Мороз пробежал у меня по спине. Я быстро посмотрел на Эдварда и повторил:
- Микцанцикатли.
- Да, - серьезно ответил Эдвард. - Мик зе катлер. По-английски "Мик-ножовщик".
22
Я высадил моих товарищей рядом с домом Эдварда на улице Стори, а потом поехал прямо в городской госпиталь Салема. Это был комплекс серых приземистых бетонных блоков рядом с аллеей Джефферсона, неподалеку от Милл-Понд, где когда-то жил Дэвид Дарк. Небо посветлело, и бледный рассеянный свет заходящего солнца отражался в лужах на стоянке. Я прошел по подъездной аллее к дверям госпиталя, засунув руки глубоко в карманы пиджака. Я надеялся, что Констанс Бедфорд чувствует себя лучше. Я не должен был позволять им обоим входить в мой дом. Одного остережения не хватило. Теперь Констанс потеряла зрение, и в этом была только моя вина.
Я нашел Уолтера в зале ожидания на третьем этаже. Он сидел, опустив голову, всматриваясь в отполированный виниловый пол. За ним на стене висела фотография Бэйзила Эда - пеликана. Уолтер не поднял взгляда даже когда я сел рядом. Зазвенел мелодичный гонг, и соблазнительный голос телефонистки проворковал: "Доктора Моррея просят к белому телефону.

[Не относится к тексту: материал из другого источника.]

Further reactions:
L-Aspartate => 4-Phospho-L-aspartate. ATP + L-Aspartate <=> ADP + 4-Phospho-L-aspartate (R00480, EC 2.7.2.4). Catalysed by aspartate kinase: J5J86_19110.
4-Phospho-L-aspartate => L-Aspartate 4-semialdehyde. L-Aspartate 4-semialdehyde + Orthophosphate + NADP+ <=> 4-Phospho-L-aspartate + NADPH + H+ (R02291, EC 1.2.1.11). Catalysed by aspartate-semialdehyde dehydrogenase: J5J86_21080.
Links 2-Oxoglutarate + L-Phenylalanine and L-Glutamate + Phenylpyruvate. L-Phenylalanine + 2-Oxoglutarate <=> Phenylpyruvate + L-Glutamate (R00694, EC 2.6.1.1). Catalysed by aspartate aminotransferase: J5J86_15280, J5J86_23795.
Links 2-Oxoglutarate + L-Tyrosine and L-Glutamate + 3-(4-Hydroxyphenyl)pyruvate. L-Tyrosine + 2-Oxoglutarate <=> 3-(4-Hydroxyphenyl)pyruvate + L-Glutamate (R00734, EC 2.6.1.1). Catalysed by aspartate aminotransferase: J5J86_15280, J5J86_23795.
2-Oxoglutarate => Succinyl-CoA. 2-Oxoglutarate + CoA + NAD+ <=> Succinyl-CoA + CO2 + NADH + H+ (R08549, EC 1.2.1.105). Catalysed by 2-oxoglutarate dehydrogenase E1 component: J5J86_11405; dihydrolipoyl dehydrogenase: J5J86_11385, lpdA (J5J86_15895); 2-oxoglutarate dehydrogenase E2 component (dihydrolipoamide succinyltransferase): odhB (J5J86_11395).
2-Oxoadipate => Glutaryl-CoA. 2-Oxoadipate + CoA + NAD+ <=> Glutaryl-CoA + CO2 + NADH + H+ (R01933, EC 1.2.1.-). Catalysed by dihydrolipoyl dehydrogenase: J5J86_11385, lpdA; 2-oxoglutarate dehydrogenase E2 component (dihydrolipoamide succinyltransferase): odhB.
Pyruvate => Acetyl-CoA. Pyruvate + CoA + NAD+ <=> Acetyl-CoA + CO2 + NADH + H+ (R00209, EC 1.2.1.104). Catalysed by pyruvate dehydrogenase E1 component subunit alpha: pdhA (J5J86_15870); pyruvate dehydrogenase E1 component subunit beta: J5J86_15880; pyruvate dehydrogenase E1 component: J5J86_05900; dihydrolipoyl dehydrogenase: J5J86_11385, lpdA; pyruvate dehydrogenase E2 component (dihydrolipoyllysine-residue acetyltransferase): J5J86_10155, J5J86_15885.
3-Methyl-2-oxobutanoic acid => 2-Methylpropanoyl-CoA. 3-Methyl-2-oxobutanoic acid + CoA + NAD+ <=> 2-Methylpropanoyl-CoA + CO2 + NADH + H+ (R01210, EC 1.2.1.25). Catalysed by dihydrolipoyl dehydrogenase: J5J86_11385, lpdA.
2-Oxobutanoate <=> (S)-2-Aminobutanoate. (S)-2-Aminobutanoate + 2-Oxoglutarate <=> 2-Oxobutanoate + L-Glutamate (R10991, EC 2.6.1.42). Catalysed by branched-chain amino acid aminotransferase: J5J86_16020, J5J86_17375.
(S)-3-Methyl-2-oxopentanoic acid => (S)-2-Methylbutanoyl-CoA. (S)-3-Methyl-2-oxopentanoic acid + CoA + NAD+ <=> (S)-2-Methylbutanoyl-CoA + CO2 + NADH + H+ (R03171, EC 1.2.1.25). Catalysed by dihydrolipoyl dehydrogenase: J5J86_11385, lpdA.
Oxaloacetate <=> L-Aspartate. L-Aspartate + 2-Oxoglutarate <=> Oxaloacetate + L-Glutamate (R00355, EC 2.6.1.1). Catalysed by aspartate aminotransferase: J5J86_15280, J5J86_23795.
alpha-Isopropylmalate => (2R,3S)-3-Isopropylmalate. (2R,3S)-3-Isopropylmalate <=> alpha-Isopropylmalate (R10170, EC 4.2.1.33). Catalysed by 3-isopropylmalate/(R)-2-methylmalate dehydratase large subunit: leuC; 3-isopropylmalate/(R)-2-methylmalate dehydratase small subunit: leuD.
(2R,3S)-3-Isopropylmalate => 4-Methyl-2-oxopentanoate. (2R,3S)-3-Isopropylmalate + NAD+ <=> 4-Methyl-2-oxopentanoate + CO2 + NADH + H+ (R10052, EC 1.1.1.85). Catalysed by 3-isopropylmalate dehydrogenase: leuB.
4-Methyl-2-oxopentanoate <=> L-Leucine. L-Leucine + 2-Oxoglutarate <=> 4-Methyl-2-oxopentanoate + L-Glutamate (R01090, EC 2.6.1.42). Catalysed by branched-chain amino acid aminotransferase: J5J86_16020, J5J86_17375.
4-Methyl-2-oxopentanoate => 3-Methylbutanoyl-CoA. 4-Methyl-2-oxopentanoate + CoA + NAD+ <=> 3-Methylbutanoyl-CoA + CO2 + NADH + H+ (R01651, EC 1.2.1.25). Catalysed by dihydrolipoyl dehydrogenase: J5J86_11385, lpdA.
2-(2'-Methylthio)ethylmalic acid <=> 3-(2'-Methylthio)ethylmalic acid (R08620, EC 4.2.1.170). Catalysed by 3-isopropylmalate/(R)-2-methylmalate dehydratase large subunit: leuC.
Links 2-Oxo-5-methylthiopentanoic acid and Homomethionine. 2-Oxo-5-methylthiopentanoic acid + L-Amino acid <=> Homomethionine + 2-Oxo acid (R08622, EC 2.6.1.-). Catalysed by branched-chain amino acid aminotransferase: J5J86_16020, J5J86_17375.
2-(3'-Methylthio)propylmalic acid <=> 3-(3'-Methylthio)propylmalic acid (R08624, EC 4.2.1.170). Catalysed by 3-isopropylmalate/(R)-2-methylmalate dehydratase large subunit: leuC.
Links 2-Oxo-6-methylthiohexanoic acid and Dihomomethionine. 2-Oxo-6-methylthiohexanoic acid + L-Amino acid <=> Dihomomethionine + 2-Oxo acid (R08626, EC 2.6.1.-). Catalysed by branched-chain amino acid aminotransferase: J5J86_16020, J5J86_17375.
2-(4'-Methylthio)butylmalic acid <=> 3-(4'-Methylthio)butylmalic acid (R08628, EC 4.2.1.170). Catalysed by 3-isopropylmalate/(R)-2-methylmalate dehydratase large subunit: leuC.
2-(5'-Methylthio)pentylmalic acid <=> 3-(5'-Methylthio)pentylmalic acid (R08634, EC 4.2.1.170). Catalysed by 3-isopropylmalate/(R)-2-methylmalate dehydratase large subunit: leuC.
2-(6'-Methylthio)hexylmalic acid <=> 3-(6'-Methylthio)hexylmalic acid (R08641, EC 4.2.1.170). Catalysed by 3-isopropylmalate/(R)-2-methylmalate dehydratase large subunit: leuC.
2-(7'-Methylthio)heptylmalic acid <=> 3-(7'-Methylthio)heptylmalic acid (R08645, EC 4.2.1.170). Catalysed by 3-isopropylmalate/(R)-2-methylmalate dehydratase large subunit: leuC.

Доктора Моррея просят к белому телефону".
- Уолтер? - обратился я.
Он поднял голову. Его глаза покраснели от усталости и от слез. Он выглядел значительно старше своих лет, и мне неожиданно припомнилось, что Дуглас Эвелит рассказывал об экипаже "Арабеллы". Он открыл рот, но из пересохшего горла не вырвалось ни звука.
- Есть новости? - спросил я его. - Констанс лучше? Ты видел ее?

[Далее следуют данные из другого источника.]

1880. Transport of 5Alpha-Pregnane-3, 20-Dione, Extracellular (C03681te)
   5alpha-pregnane-3,20-dione [cytosol] + ATP [cytosol] + H2O [cytosol] → ADP [cytosol] + H+ [cytosol] + Pi [cytosol] + 5alpha-pregnane-3,20-dione [extracellular]
   Genes: ABCB1
   Evidence: PMID 15290871

1881. Transport of Pregnenolone Sulfate, Extracellular (PRGNLONESte)
   ATP [cytosol] + H2O [cytosol] + pregnenolone sulfate [cytosol] → ADP [cytosol] + H+ [cytosol] + Pi [cytosol] + pregnenolone sulfate [extracellular]
   Genes: ABCB1
   Evidence: PMID 15290871

1882. Transport of 17Alpha-Hydroxypregnenolone Sulfate, Extracellular (CE1352te)
   17alpha-hydroxypregnenolone sulfate [cytosol] + ATP [cytosol] + H2O [cytosol] → ADP [cytosol] + H+ [cytosol] + Pi [cytosol] + 17alpha-hydroxypregnenolone sulfate [extracellular]
   Genes: ABCB1
   Evidence: PMID 15290871

1883. Transport (ATP-Dependent) into Extracellular Space (CE2006te), EC 3.6.3.44
   4-hydroxy-2-nonenal [cytosol] + ATP [cytosol] + H2O [cytosol] → ADP [cytosol] + H+ [cytosol] + Pi [cytosol] + 4-hydroxy-2-nonenal [extracellular]
   Genes: ABCC1
   Evidence: PMID 17121932

1884. Transport by Glut-5 Transporter into Extracellular Space (GLCRt1)
   D-glucarate [extracellular] ⇌ D-glucarate [cytosol]
   Genes: SLC2A5
   Evidence: PMID 23084044

1885. 2-Hydroxyphenylacetate Proton Symport, Cytosol (2HYOXPLCte), EC 3.6.3.44
   2-hydroxyphenylacetate [cytosol] + H+ [cytosol] ⇌ H+ [extracellular] + 2-hydroxyphenylacetate [extracellular]
   Genes: SLC16A1
   Evidence: PMID 15686408

1886. N (8)-Acetylspermidinium Transport, Cytosol (N8ASPMDte)
   N8-acetylspermidine [cytosol] ⇌ N8-acetylspermidine [extracellular]
   Genes: SLC22A1
   Evidence: PMID 23851697

1887. Facilitated Diffusion Through Uniport Oct1 into Extracellular Space (MHISTAte), EC 3.6.3.44
   N-methylhistamine [cytosol] ⇌ N-methylhistamine [extracellular]
   Genes: SLC22A3
   Evidence: PMID 12883891, 16648665

1888. Facilitated Diffusion Through Uniport Oct2 into Extracellular Space (CE4890te2)
   N-methylsalsolinol [cytosol] ⇌ N-methylsalsolinol [extracellular]
   Genes: SLC22A2
   Evidence: PMID 17460754

1889. Transport by Pmat Transporter into Extracellular Space (CE4890te), EC 3.6.3.44
   H+ [cytosol] + N-methylsalsolinol [cytosol] ⇌ H+ [extracellular] + N-methylsalsolinol [extracellular]
   Genes: SLC29A4
   Evidence: PMID 26376205

1890. Facilitated Diffusion Through Uniport Oct2 into Extracellular Space (C09642te), EC 3.6.3.44
   salsolinol [cytosol] ⇌ salsolinol [extracellular]
   Genes: SLC22A2
   Evidence: PMID 17460754

1891. Transport by Monocarboxylate Transporter-2 into Extracellular Space (2OBUTt)
   H+ [extracellular] + 2-oxobutyrate [extracellular] ⇌ 2-oxobutyrate [cytosol] + H+ [cytosol]
   Genes: SLC16A7
   Evidence: PMID 9786900

1892. Transport by ABCg2 into Extracellular Space (PPP9ABCte), EC 3.6.3.44
   ATP [cytosol] + H2O [cytosol] + protoporphyrin [cytosol] → ADP [cytosol] + H+ [cytosol] + Pi [cytosol] + protoporphyrin [extracellular]
   Genes: ABCG2
   Evidence: PMID 20705604

1893. Tyraminium Proton Symport, Cytosol (TYMte2), EC 3.6.3.44
   H+ [cytosol] + tyramine [cytosol] ⇌ H+ [extracellular] + tyramine [extracellular]
   Genes: SLC29A4
   Evidence: PMID 16099839

1894. Tyraminium Transport, Cytosol (TYMte), EC 3.6.3.44
   tyramine [cytosol] ⇌ tyramine [extracellular]
   Genes: SLC22A2 or SLC22A3 or SLC22A1
   Evidence: PMID 16722235

1895. Tryptaminium Transport, Cytosol (TRYPTAte)
   H+ [cytosol] + tryptamine [cytosol] ⇌ H+ [extracellular] + tryptamine [extracellular]
   Genes: SLC29A4
   Evidence: PMID 16099839, 22396231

- Да, - ответил он. - Видел.
- Ну и что?
- Теперь ей, конечно же, лучше.
Я хотел сказать ему что-то утешительное, но в то же мгновение осознал, что его голос звучит как-то неестественно, невыразительно и глухо, как будто он через силу лгал.
- Уолтер, - повторил я.
Неожиданно он схватил меня за руку и изо всех сил сжал ее.
- Ты опоздал, - сказал он. - Она умерла каких-то двадцать минут назад. Обширные повреждения черепа вследствие интенсивного охлаждения. Не говоря уже о потрясении и физических повреждениях глаз и лица. Собственно, не было почти никакой надежды.
- О Боже, Уолтер, как мне жаль.
Он глубоко печально вздохнул.
- У меня немного кружится голова. Мне дали какое-то успокоительное. Но все это так измучило меня, что у меня не осталось ни на что сил.
- Хочешь, чтобы я отвез тебя домой?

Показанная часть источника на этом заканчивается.